Гораздо важнѣе вопросъ о времени, когда Платонъ написалъ своего Эвтифрона. Ширенбергъ въ программѣ: über die Zeit der Abfassung des Platonischen Euthyphron, Iemb. 1830, весьма основательно подтверждаетъ мнѣніе Шлейермахера, Зохера и Штальбома, что разсматриваемый разговоръ написанъ послѣ доноса, по которому начался судъ надъ Сократомъ, однакожъ прежде того времени, въ которое можно было предвидѣть бѣдственныя слѣдствія [353]судопроизводства для сына Софронискова. Что Эвтифронъ вышелъ въ свѣтъ послѣ доноса, — видно изъ того, что въ немъ говорится объ этомъ обстоятельствѣ. Но почему бы Платону не написать его тогда, когда судебное дѣло его учителя было уже кончено? — Этого не позволяетъ допустить самый тонъ разговора. Можно ли представить, чтобы Платонъ наказывалъ Мелита, Сократова обвинителя, одною ироніею и обыкновеннымъ оружіемъ діалектики, а народъ — однимъ намѣкомъ на его предразсудки, когда бы Сократъ находился уже въ темницѣ и былъ осужденъ на смерть? Въ послѣднемъ случаѣ разговоръ, даже противъ воли сочинителя, получилъ бы характеръ болѣе серьёзный, тонъ болѣе строгій, и выражался бы рѣчью болѣе сильною и энергическою. Между тѣмъ мы видимъ, что во всемъ Эвтифронѣ изслѣдованіе идетъ спокойно и отпечатлѣвается пріятною шутливостію: тутъ нѣтъ и тѣни печали, опасенія, или предчувствія бѣдствій. Кажется, Платонъ и не думалъ, что дѣло Сократа приметъ такой оборотъ и приведетъ его къ такой ужасной смерти. Да и не удивительно, когда приговоръ надъ нимъ, даже въ послѣдній день суда, основывался на большинствѣ немногихъ голосовъ (Apol. Socr. 36. A.). Есть и другая причина полагать, что Эвтифронъ написанъ не послѣ осужденія Сократа. Въ этомъ разговорѣ упоминается только о доносѣ Мелита: но извѣстно, что доносчиками на Сократа были также Анитъ и Ликонъ, люди въ мнѣніи Аѳинянъ весьма значительные. Поэтому, если бы Платонъ издалъ въ свѣтъ Эвтифрона въ то время, когда его учитель находился уже въ темницѣ; то упомянулъ бы не объ одномъ Мелитѣ, человѣкѣ малоизвѣстномъ, но и о прочихъ двухъ обвинителяхъ.

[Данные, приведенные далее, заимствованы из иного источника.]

Paper: PMC11805910
Gene lists read by software from the paper's tables and supplementary files (Rummagene). Names were converted to human gene symbols, whatever the organism studied; row order is not kept.

Column: 41467_2025_56567_MOESM3_ESM.xlsx-Supplementary_Data4-Unnamed_1
Genes (19): TPM2, GNE, PYGM, NOTCH2NLC, SCN4A, DUX4, MYH7, POMGNT2, PABPN1, NEB, COL6A1, ACTA1, FKTN, SYNE1, MTM1, DYSF, LRP12, VCP, CAPN3
Genes (1152): AADACL3, AAK1, ABCB10, ABCC5, ABHD10, ABHD17B, ABI2, ABL2, ACADSB, ACBD5, ACOX1, ACSS1, ACSS2, ACTG1, ADAM22, ADAM23, ADAMTS16, ADAMTS5, ADH1B, ADIPOR1, ADRB1, AGO1, AGO4, AIDA, AIG1, AKAP1, AKIRIN2, AKT3, ALDH7A1, ALS2CL, AMER1, AMER2, AMFR, AMOTL1, AMOTL2, ANK2, ANK3, ANKDD1B, ANKIB1, ANKRD50, ANKRD55, ANKRD7, ANKS1B, ANTXRL, AP1AR, AP1S3, AP4E1, APBB2, APOD, APOL6, AQP9, ARB2A, ARFIP1, ARGLU1, ARHGAP12, ARHGAP18, ARHGAP19, ARHGAP20, ARHGAP24, ARHGAP42, ARID1B, ARID3B, ARIH1, ARL13A, ARL3, ARL4A, ARMC8, ARNT, ARPC1B, ARPC5, ARPC5L, ARRB1, ARRDC3, ASB7, ASPH, ASTN1, ASTN2, ATAD2B, ATE1, ATF1, ATF7IP2, ATG14, ATOH8, ATP2B4, ATP6V0A2, ATP6V1G2, ATP9B, ATXN1L, ATXN7L1, AUTS2, AVL9, B3GNT5, B4GALNT4, BACH2, BANP, BBS10, BBX, BCAT1, BCAT2, BCL2L11, BCL6B, BET1L, BHLHE41, BICD2, BLOC1S5, BMP6, BMPR2, BNC2, BNIP2, BRCA1, BRINP3, C15orf40, C1GALT1C1, C2CD5, C2orf42, C3orf38, C5orf22, C6orf120, C9orf72, CAB39, CACNA1B, CACNA1C, CACNB4, CACNG8, CADM1, CALCR, CALCRL, CAMK2B, CAMK2D, CAMK2G, CARD8, CASKIN1, CAV1, CBL, CBR4, CBX1, CBX2, CCDC144A, CCDC179, CCDC25, CCDC68, CCDC77, CCDC89, CCNA2, CCND1, CCNJL, CCNYL1, CCPG1, CCSER2, CD36, CDADC1, CDC42, CDC42EP3, CDC42SE2, CDC50B, CDC73, CDCA4, CDCP1, CDK12, CDK19, CDKN2AIP, CEACAM5, CEBPZ, CECR2, CELF1, CELF2, CEP20, CEP57L1, CEP97, CERS6, CERT1, CHD7, CHD9, CHN2, CHSY1, CHUK, CIT, CLCN4, CLDN23, CLINT1, CLOCK, CLTCL1, CMTM4, CNIH4, CNKSR2, CNOT6L, CNOT8, CNR2, CNTNAP4, COBLL1, COL11A1, COL12A1, COL19A1, COL3A1, COL4A1, COL6A5, COX14, COX18, CPD, CPEB2, CPEB3, CPEB4, CPPED1, CPSF6, CREBRF, CREBZF, CRIM1, CRISPLD2, CRK, CSNK1G3, CSRNP3, CTNNA3, CTNNB1, CTTN, CUL3, CUL9, CXCL16, CXCL5, CXorf38, CYB5B, CYBRD1, CYP26B1, CYP4F22, CYP4Z1, CYRIA, CYSLTR1, CYTH3, CYYR1, DAPP1, DAZ1, DAZ2, DAZ3, DAZ4, DBX2, DCAF17, DCUN1D4, DCUN1D5, DDHD1, DDX18, DDX20, DDX3X, DDX3Y, DDX42, DDX43, DENND1B, DENND5A, DEPDC4, DEPTOR, DGKH, DHX40, DIP2C, DISC1, DLC1, DLEU7, DLK1, DLX5, DNAJB2, DNAJC3, DNAJC6, DNASE1L1, DNM3, DOCK10, DOCK5, DOK6, DPH3, DPM1, DPY19L1, DPY19L4, DPYD, DR1, DSEL, DUSP1, DUSP11, DUSP19, DUSP28, DUSP9, DYNC1LI1, EAF1, EDA, EFR3A, EGFL8, EGFR, EGLN3, EGR3, EIF3C, EIF3CL, EIF4A1, EIF4E, EIF4E3, ELAVL3, ELAVL4, ELF4, ELFN1, ELOVL7, EN1, ENAH, ENPP1, ENPP2, ENTPD4, ENTPD7, EOLA1, EPHA4, EPHA7, EPHB1, EPPIN, EPS8, ERC1, ERC2, ERF, ETNK1, ETS1, ETV1, FAM107B, FAM110A, FAM110C, FAM13A, FAM174A, FAM217B, FAM3D, FAM43A, FAM81A, FAM8A1, FAM91A1, FAS, FAT3, FAXC, FBLN2, FBXL20, FBXO21, FBXO30, FBXO45, FCRLB, FEM1C, FGD4, FGF2, FGF8, FGFR1, FIGN, FLCN, FLRT2, FLVCR2, FMN1, FMNL2, FNDC1, FNIP2, FOXD2, FOXJ3, FOXN2, FUNDC2, FZD10, FZD6, G0S2, G3BP2, GAB3, GABARAPL1, GABRA4, GAD1, GALK2, GALNT13, GAPT, GCC2, GCLC, GCM1, GCM2, GFM1, GGA3, GHR, GK5, GLI3, GNA14, GNAI3, GNAO1, GNAQ, GNB1, GNB4, GOLGA7, GOPC, GOSR1, GPATCH8, GPD1, GPD2, GPR180, GPR6, GRB2, GRIA1, GRIK2, GRIK3, GRM7, GRSF1, GTF2A1, GTF2H5, GTPBP4, GUCY1A2, H2BW2, H6PD, HAUS2, HCFC2, HDAC9, HEATR1, HECTD1, HECTD4, HERC6, HGF, HIF1AN, HIGD1A, HINT3, HIPK3, HMG20A, HMGCS1, HNRNPK, HNRNPR, HOMEZ, HOOK3, HRH4, HRK, HS2ST1, HS6ST2, HSPA1B, HSPA2, HSPH1, HTR7, HUNK, IFI44L, IFIT1, IGF2BP1, IKZF5, IL10RA, IL1A, IL4R, ILDR2, INO80D, INTS2, INTS6, IPO7, IPPK, IRAK4, IRF4, IRF8, IRS1, ISL1, ITGA1, ITGAV, JAK1, JAKMIP2, JAZF1, JPH1, KBTBD11, KCNA6, KCNC4, KCND1, KCND2, KCNJ2, KCNS2, KCNV1, KCTD11, KCTD18, KCTD4, KIAA1549, KIDINS220, KIF13A, KIF1B, KIF21B, KLF13, KLF3, KLHL13, KLHL15, KLHL31, KNDC1, KRIT1, KRT86, KRTAP10-5, KRTAP4-6, KSR2, LAMTOR5, LAPTM4B, LBH, LCOR, LCTL, LGI2, LIN28A, LMO4, LPGAT1, LPIN1, LPP, LRIG1, LRIT3, LRP1, LRP12, LRP1B, LRP6, LRPAP1, LRRC42, LRRC49, LRRC8D, LRRFIP1, LRTOMT, LUC7L, LYSMD2, LYVE1, MAF, MAGEB16, MAGED1, MANEA, MAP1B, MAP2K1, MAP3K7, MAP3K9, MAP4K3, MAPK14, MAPK3, MAPK8, MAPRE1, MARCKS, MATCAP2, MAX, MBNL1, MBNL3, MBOAT2, MBTD1, MCTS1, MED12L, MED20, MEF2A, MEI4, MEPCE, METAP1D, METTL14, METTL8, MEX3B, MEX3C, MEX3D, MFAP5, MFN2, MGAT4A, MGAT5, MICU3, MIDEAS, MIEF1, MIP, MIPOL1, MKI67, MKX, MLLT3, MOB1B, MON2, MPC2, MRAS, MRFAP1L1, MRGPRX2, MROH1, MRPL19, MRPL44, MRPL50, MRPS28, MRPS5, MS4A13, MSRB1, MTCH2, MTCL3, MTCP1, MTDH, MTF1, MTHFD1L, MTOR, MTPN, MTTP, MTX3, MYB, MYEF2, MYH9, MYLK, MYLK4, MYNN, MYRFL, MYRIP, MYT1L, N4BP2, NAA25, NANP, NBEAL1, NCAM2, NCBP2, NCK1, NCOA1, NCOA3, NDFIP1, NDRG4, NDUFAB1, NEDD4L, NEUROD1, NF2, NFATC1, NFATC2, NFIB, NFYA, NIN, NLK, NME6, NOS1AP, NOTCH2, NPAS3, NPAT, NPTX1, NR1D2, NR3C1, NR3C2, NR6A1, NRAS, NRCAM, NRL, NRP2, NRXN3, NSL1, NTNG1, NTRK2, NUAK1, NUFIP2, NUP133, NUP62, NUSAP1, NXPH3, NYAP2, NYNRIN, OCLN, OLFM3, OLR1, ONECUT2, OOEP, ORMDL2, OSBPL10, OSBPL11, OSBPL2, OSBPL6, OSTM1, OTUD1, OXSR1, P2RY13, PABIR2, PAFAH1B1, PAK2, PALLD, PALM2AKAP2, PAPPA, PAPSS2, PAQR3, PARD6G, PAXBP1, PBK, PBOV1, PCDH19, PCDH9, PCDHB10, PCDHB14, PCDHB6, PCGF3, PCMT1, PCMTD2, PDAP1, PDE10A, PDE3B, PDE4B, PDE4D, PDGFB, PDGFD, PDK3, PDP2, PDXDC1, PDZD8, PEAK1, PEG10, PEMT, PEX5L, PFN2, PGM2L1, PGM3, PGR, PHF2, PHLDA1, PI4K2A, PIAS2, PICALM, PIK3AP1, PIK3C2B, PIK3CG, PIK3R1, PIK3R5, PIP4K2C, PIP5K1B, PITPNB, PITPNC1, PIWIL4, PKP4, PLA2G12A, PLAG1, PLCB1, PLCL2, PLEKHA1, PLEKHA8, PLEKHH1, PLEKHH2, PLEKHM3, PLEKHO1, PLXDC1, PLXDC2, PLXNC1, PNRC2, POLQ, POMK, POPDC1, POTEM, POU4F2, PPA1, PPCDC, PPIE, PPIL4, PPM1B, PPM1E, PPM1K, PPM1L, PPP1R13L, PPP1R16B, PPP1R1C, PPP3R2, PPP6C, PRCD, PRDM10, PRDM15, PRDM4, PRDX3, PRKAR1A, PRKCA, PRKD3, PRKG1, PRKG2, PRKX, PRLR, PROS1, PRP4K, PRPF18, PRPF39, PRSS23, PSAT1, PSEN1, PSG1, PSMD5, PSMD9, PTAFR, PTBP3, PTCH1, PTGDR2, PTGER3, PTGS2, PTMA, PTPN11, PTPN12, PTPN4, PTPRE, PTPRG, PTPRK, PURA, PURB, PZP, QKI, QRSL1, R3HDM2, RAB10, RAB11A, RAB11FIP2, RAB23, RAB2B, RAB30, RAB3D, RAB6A, RABL3, RAD23B, RALGAPA2, RAP1GDS1, RAPGEF4, RARG, RASA1, RASGEF1B, RASGRF1, RASGRP1, RAVER1, RAVER2, RBBP6, RBL2, RBMS1, RBMS2, RBPJ, RC3H1, RCOR1, RDX, REEP1, REEP3, RELN, RFFL, RFNG, RFX7, RIF1, RIGI, RIMKLA, RLN2, RMI1, RMI2, RNASEL, RNF10, RNF125, RNF128, RNF138, RNF19A, RNF212, RNF38, RNF44, RNF6, RNMT, ROBO1, RPA3, RPF1, RPF2, RPIA, RPL36A, RPS6KC1, RRM2B, RSRC1, RTCA, RTF1, RTP1, RWDD2A, RYBP, RYR2, S100PBP, SAMD12, SAP30L, SAR1B, SAXO6, SAYSD1, SC5D, SCAF4, SCAI, SCARB2, SCARF1, SCD5, SCN2B, SCN3A, SCN8A, SCO1, SCP2, SCUBE3, SCYL2, SEC14L1, SEC23IP, SEC62, SEC63, SECISBP2L, SEH1L, SEMA5A, SENP7, SEPTIN4, SERBP1, SESN3, SESTD1, SETD3, SFMBT1, SFMBT2, SGIP1, SGSM1, SH3GL2, SHCBP1, SHOC2, SHOX, SIGLEC10, SIKE1, SIPA1L2, SKAP1, SLAMF7, SLC10A4, SLC13A1, SLC14A1, SLC16A1, SLC16A2, SLC16A9, SLC1A4, SLC22A5, SLC25A12, SLC25A29, SLC25A41, SLC25A43, SLC29A2, SLC30A9, SLC35A5, SLC35E1, SLC35F2, SLC35F5, SLC37A3, SLC39A9, SLC41A2, SLC45A4, SLC5A7, SLC6A12, SLC7A1, SLC7A2, SLCO2B1, SLIT2, SLITRK3, SLK, SMAD1, SMAD4, SMAD7, SMG7, SMIM13, SMURF2, SNAI2, SNAP25, SNAP29, SNCAIP, SNIP1, SNN, SNRPB2, SNTG1, SNTN, SNX11, SNX18, SNX2, SNX29, SOBP, SOCS6, SORBS1, SORBS2, SOS2, SPATA13, SPATS2L, SPC25, SPCS2, SPDYE1, SPDYE3, SPECC1, SPG21, SPOPL, SPRED1, SPTBN1, SRD5A1, SRP54, SSR1, ST13, ST7L, STAC2, STAP1, STK38L, STRADB, STRBP, STX17, STX2, STX6, STX7, STXBP5, STXBP6, SUMO3, SUN1, SYK, SYNJ1, SYT11, SYT14, SYT15, SYT2, TACC1, TACC2, TAF9B, TANC2, TAOK1, TAT, TBC1D14, TBC1D15, TBC1D19, TBC1D20, TBC1D2B, TBC1D8, TBC1D8B, TBCK, TBL1X, TBL1XR1, TBX18, TBX19, TBX22, TCEA1, TCEANC2, TCF7L2, TDRKH, TDRP, TECTB, TET2, TFDP1, TFEC, TGDS, TGFBR1, TGIF2, THBS2, THSD7A, TIMM23, TIPARP, TIRAP, TLCD4, TLR8, TM6SF1, TMED7-TICAM2, TMEM135, TMEM154, TMEM178B, TMEM185B, TMEM215, TMEM237, TMEM25, TMEM41B, TMEM50A, TMEM9B, TMPRSS11D, TMT1A, TNFSF10, TNFSF13B, TNKS2, TNRC6B, TOM1L2, TOMM20, TOX, TP53BP1, TP63, TP73, TPD52L3, TPM3, TRABD2A, TRABD2B, TRAF6, TRAK2, TRAPPC3L, TRDN, TRIM33, TRIM37, TRIM66, TRIM71, TRIM9, TRIP12, TRPM7, TSHZ2, TSPAN2, TSPYL1, TSTD2, TTC39C, TTLL5, TTLL7, TUBA4A, TUBB, TUBB1, TUBD1, TUBE1, TUBGCP3, TULP4, TWF1, TXNDC17, UBA5, UBE2D1, UBE2N, UBE2QL1, UBE4B, UBN2, UBOX5, UBR2, UBR3, UBR5, UBTD2, UFM1, UHMK1, UNC5C, UNC5D, UNC80, UQCC1, USO1, USP15, USP3, USP31, USP37, USP47, USP48, USP9X, USP9Y, UTRN, UVRAG, UXS1, VANGL1, VCAM1, VCF1, VCPIP1, VMA21, VPS13A, VPS13C, VTI1A, VWA5A, WASL, WBP2, WDR25, WDR48, WDR6, WDR89, WEE1, WFDC12, WIPF3, WNK3, WNT9B, XPNPEP3, XPO4, YWHAE, YWHAQ, ZBTB44, ZBTB7C, ZC2HC1A, ZC3H11A, ZC3H12C, ZC3H6, ZC3H7A, ZC3HAV1, ZCCHC13, ZCCHC3, ZDHHC15, ZDHHC23, ZFHX4, ZFP1, ZFP14, ZFP82, ZFR, ZIC1, ZMAT3, ZMAT4, ZMYND19, ZNF135, ZNF264, ZNF266, ZNF280C, ZNF333, ZNF367, ZNF419, ZNF546, ZNF578, ZNF609, ZNF621, ZNF622, ZNF641, ZNF662, ZNF681, ZNF697, ZNF704, ZNF805, ZNRF3, ZRANB1
Column: Table8.xlsx-Sheet1-hsa-miR-545
Caption: Click here for additional data file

Противъ этого мнѣнія могутъ сказать только то, что Платонъ поступилъ бы неразсудительно, если бы въ то самое время, когда Сократа обвиняли въ нечестіи, заставлялъ его худо отзываться о народномъ богопочтеніи и подвергать сомнѣнію важность молитвъ и жертвоприношеній. Но кто [354]вникалъ въ религіозный бытъ Грековъ при Сократѣ, Периклѣ и Платонѣ; тотъ знаетъ, что подобныя сужденія о вѣрованіяхъ народа были тогда весьма обыкновенны и не почитались преступными. Греки открыто смѣялись надъ пороками своихъ боговъ; поэты безнаказанно описывали любовныя ихъ похожденія, ссоры, происки и страсти; самые философы за шутки этого рода не подвергались гоненію. Если же нѣкоторые изъ нихъ и были наказаны правительствомъ; то основаніемъ казни служило или прямое отрицаніе боговъ, что приписывалось Протагору и Діагору Мелосскому, или порицаніе религіозныхъ таинствъ, что, по свидѣтельству Діогена Лаерція (II. 116), позволялъ себѣ Стильпонъ, или наконецъ навѣты злыхъ людей, отъ которыхъ пострадалъ Сократъ. Каковы бы ни были мысли сына Софронискова объ отечественномъ его язычествѣ; но въ Эвтифронѣ онъ востаетъ только противъ предразсудковъ и миѳическихъ толковъ о богахъ, а не противъ самаго бытія боговъ. Ему не нравилась дорога къ Олимпу, увлаженная кровію безсловесныхъ жертвъ[4], и вѣчная ссора на Олимпѣ, а не самый Олимпъ.


Примѣчанія

  1. Эта связь высказана и самимъ Платономъ. См. Protag. p. 360. E.
  2. Это мнѣніе, безспорно, принадлежитъ Сократу и Платону; потому что оно признается за истинное и въ другихъ мѣстахъ Платоновыхъ сочиненій, напр. Protag. p. 14. B. C. 331. A. sq. Gorg. p. 507.
  3. Въ Аристофановыхъ облакахъ v. 1320 sqq. Филиппидъ, получившій образованіе въ школѣ Сократа, бьетъ своего отца и даже доказываетъ, что онъ дѣлаетъ это справедливо.
  4. Надъ понятіями народа о жертвоприношеніяхъ, не хуже Платона, смѣялся и Аристофанъ — напр. въ «Птицахъ» v. 186. et al., гдѣ Пистетеросъ совѣтуетъ основать въ воздухѣ царство птицъ и такимъ образомъ пресѣчь сообщеніе между богами и людьми. Тогда первые, говоритъ онъ, не пользуясь болѣе жертвами послѣднихъ, перемрутъ отъ голода и жажды.